Friday, February 8, 2013

"I’m sorry if anyone in Connecticut felt insulted by these 15 seconds of the movie..."

After Joe Courtney called Lincoln's filmmakers out for presenting Connecticut's legislators in a historically inaccurate manner, screenwriter Tony Kushner has responded in an open letter in the Wall Street Journal.  He returns fire, appropriately noting that Connecticut's electoral support of Lincoln was not nearly as high as Courtney claimed, using the scholarship of CCSU's Matt Warshauer for support.  A valid point, certainly.
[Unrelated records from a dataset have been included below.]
Organism: Homo sapiens
Source: miEAA, NPInter mature

microRNAs (74):
- hsa-miR-449b-3p
- hsa-miR-140-3p
- hsa-miR-485-3p
- hsa-miR-4429
- hsa-miR-93-3p
- hsa-miR-542-3p
- hsa-miR-20b-3p
- hsa-miR-488-3p
- hsa-miR-181b-3p
- hsa-miR-130b-3p
- hsa-miR-219a-5p
- hsa-miR-25-3p
- hsa-miR-374b-3p
- hsa-miR-1197
- hsa-miR-34c-5p
- hsa-miR-495-3p
- hsa-miR-335-3p
- hsa-miR-129-5p
- hsa-miR-4306
- hsa-miR-7-2-3p
- hsa-miR-497-3p
- hsa-miR-4735-5p
- hsa-miR-367-3p
- hsa-miR-655-3p
- hsa-miR-4644
- hsa-miR-539-3p
- hsa-miR-582-3p
- hsa-miR-4262
- hsa-miR-670-5p
- hsa-miR-375-3p
- hsa-miR-506-3p
- hsa-miR-300
- hsa-miR-6835-3p
- hsa-miR-320c
- hsa-miR-487b-3p
- hsa-miR-340-5p
- hsa-miR-424-5p
- hsa-miR-489-3p
- hsa-miR-154-3p
- hsa-miR-374a-3p
- hsa-miR-381-3p
- hsa-miR-106b-3p
- hsa-miR-526b-3p
- hsa-miR-320b
- hsa-miR-449a
- hsa-miR-92a-1-5p
- hsa-miR-320d
- hsa-miR-190a-5p
- hsa-miR-1224-3p
- hsa-miR-376c-3p
- hsa-miR-196b-3p
- hsa-miR-374c-5p
- hsa-miR-185-3p
- hsa-miR-30b-3p
- hsa-miR-130a-3p
- hsa-miR-186-3p
- hsa-miR-212-5p
- hsa-miR-296-3p
- hsa-miR-410-3p
- hsa-miR-299-3p
- hsa-miR-543
- hsa-miR-106a-3p
- hsa-miR-4458
- hsa-miR-371a-3p
- hsa-miR-190b-5p
- hsa-miR-487a-3p
- hsa-miR-5688
- hsa-miR-519d-3p
- hsa-miR-382-5p
- hsa-miR-384
- hsa-miR-15b-5p
- hsa-miR-92b-3p
- hsa-miR-494-3p
- hsa-miR-363-5p

microRNA set: NONHSAG015595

And yet the issue at hand, the voting record of Connecticut's congressmen, is addressed as follows:

We changed two of the delegation's votes, and we made up new names for the men casting those votes, so as not to ascribe any actions to actual persons who didn't perform them.  In the movie, the voting is also organized by state, which is not the practice in the House.  These alterations were made to clarify to the audience the historical reality that the Thirteenth Amendment passed by a very narrow margin that wasn't determined  until the end of the vote.  The closeness of that vote and the means by which it came about was the story we wanted to tell.  In making changes to the voting sequence, we adhered to time-honored and completely legitimate standards for the creation of historical drama, which is what Lincoln is.  I hope nobody is shocked to learn that I also made up dialogue and imagined encounters and invented characters.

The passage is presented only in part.